MINISTER FOR IMMIGRATION & CITIZENSHIP

First Respondent

REFUGEE REVIEW TRIBUNAL

Second Respondent

REASONS FOR JUDGMENT

(revised from transcript)

  1. On 22 February 2011, I made orders dismissing an application for judicial review of a decision of the Refugee Review Tribunal (“the Tribunal), pursuant to rule 13.03C(1)(c) of the Federal Magistrates Court Rules 2001 (Cth) (“the Federal Magistrates Court Rules”).

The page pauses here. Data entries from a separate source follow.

A KEGG organism pathway
Organism: Streptomyces sp. W1SF4
Only part of this genome's gene assignments is listed here.

[Reactions]
N-Acetyl-L-glutamate => N-Acetyl-L-glutamate 5-phosphate. ATP + N-Acetyl-L-glutamate <=> ADP + N-Acetyl-L-glutamate 5-phosphate (R02649, EC 2.7.2.8). Catalysed by acetylglutamate kinase: argB (D1J60_07400).
2-Oxoglutarate <=> L-Glutamate. L-Alanine + 2-Oxoglutarate <=> Pyruvate + L-Glutamate (R00258, EC 2.6.1.2). Catalysed by alanine-synthesizing transaminase: D1J60_22310.
2-Oxoglutarate => Succinyl-CoA. 2-Oxoglutarate + CoA + NAD+ <=> Succinyl-CoA + CO2 + NADH + H+ (R08549, EC 1.2.1.105). Catalysed by dihydrolipoyl dehydrogenase: lpdA (D1J60_10510), lpdA (D1J60_36685).
2-Oxoadipate => Glutaryl-CoA. 2-Oxoadipate + CoA + NAD+ <=> Glutaryl-CoA + CO2 + NADH + H+ (R01933, EC 1.2.1.-). Catalysed by dihydrolipoyl dehydrogenase: lpdA.
Pyruvate => Acetyl-CoA. Pyruvate + CoA + NAD+ <=> Acetyl-CoA + CO2 + NADH + H+ (R00209, EC 1.2.1.104). Catalysed by dihydrolipoyl dehydrogenase: lpdA.
3-Methyl-2-oxobutanoic acid => 2-Methylpropanoyl-CoA. 3-Methyl-2-oxobutanoic acid + CoA + NAD+ <=> 2-Methylpropanoyl-CoA + CO2 + NADH + H+ (R01210, EC 1.2.1.25). Catalysed by 2-oxoisovalerate dehydrogenase E1 component subunit alpha: pdhA (D1J60_17175), pdhA (D1J60_17255); dihydrolipoyl dehydrogenase: lpdA.
(S)-3-Methyl-2-oxopentanoic acid => (S)-2-Methylbutanoyl-CoA. (S)-3-Methyl-2-oxopentanoic acid + CoA + NAD+ <=> (S)-2-Methylbutanoyl-CoA + CO2 + NADH + H+ (R03171, EC 1.2.1.25). Catalysed by 2-oxoisovalerate dehydrogenase E1 component subunit alpha: pdhA; dihydrolipoyl dehydrogenase: lpdA.
4-Methyl-2-oxopentanoate => 3-Methylbutanoyl-CoA. 4-Methyl-2-oxopentanoate + CoA + NAD+ <=> 3-Methylbutanoyl-CoA + CO2 + NADH + H+ (R01651, EC 1.2.1.25). Catalysed by 2-oxoisovalerate dehydrogenase E1 component subunit alpha: pdhA; dihydrolipoyl dehydrogenase: lpdA.

Name of this pathway: 2-Oxocarboxylic acid metabolism - Streptomyces sp. W1SF4
KEGG pathway stws01210
Class: Pathway map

    I made that order in consequence of the non‑appearance of the applicant at a hearing on his application for judicial review. I also ordered the applicant pay the Minister’s legal costs, fixed in the sum of $500, and directed the Minister to arrange to have the orders entered, and for the Minister to cause a sealed copy of the orders to be served on the applicant by ordinary pre-paid post at his address for service, together with a copy of rule 16.05 of the Federal Magistrates Court Rules.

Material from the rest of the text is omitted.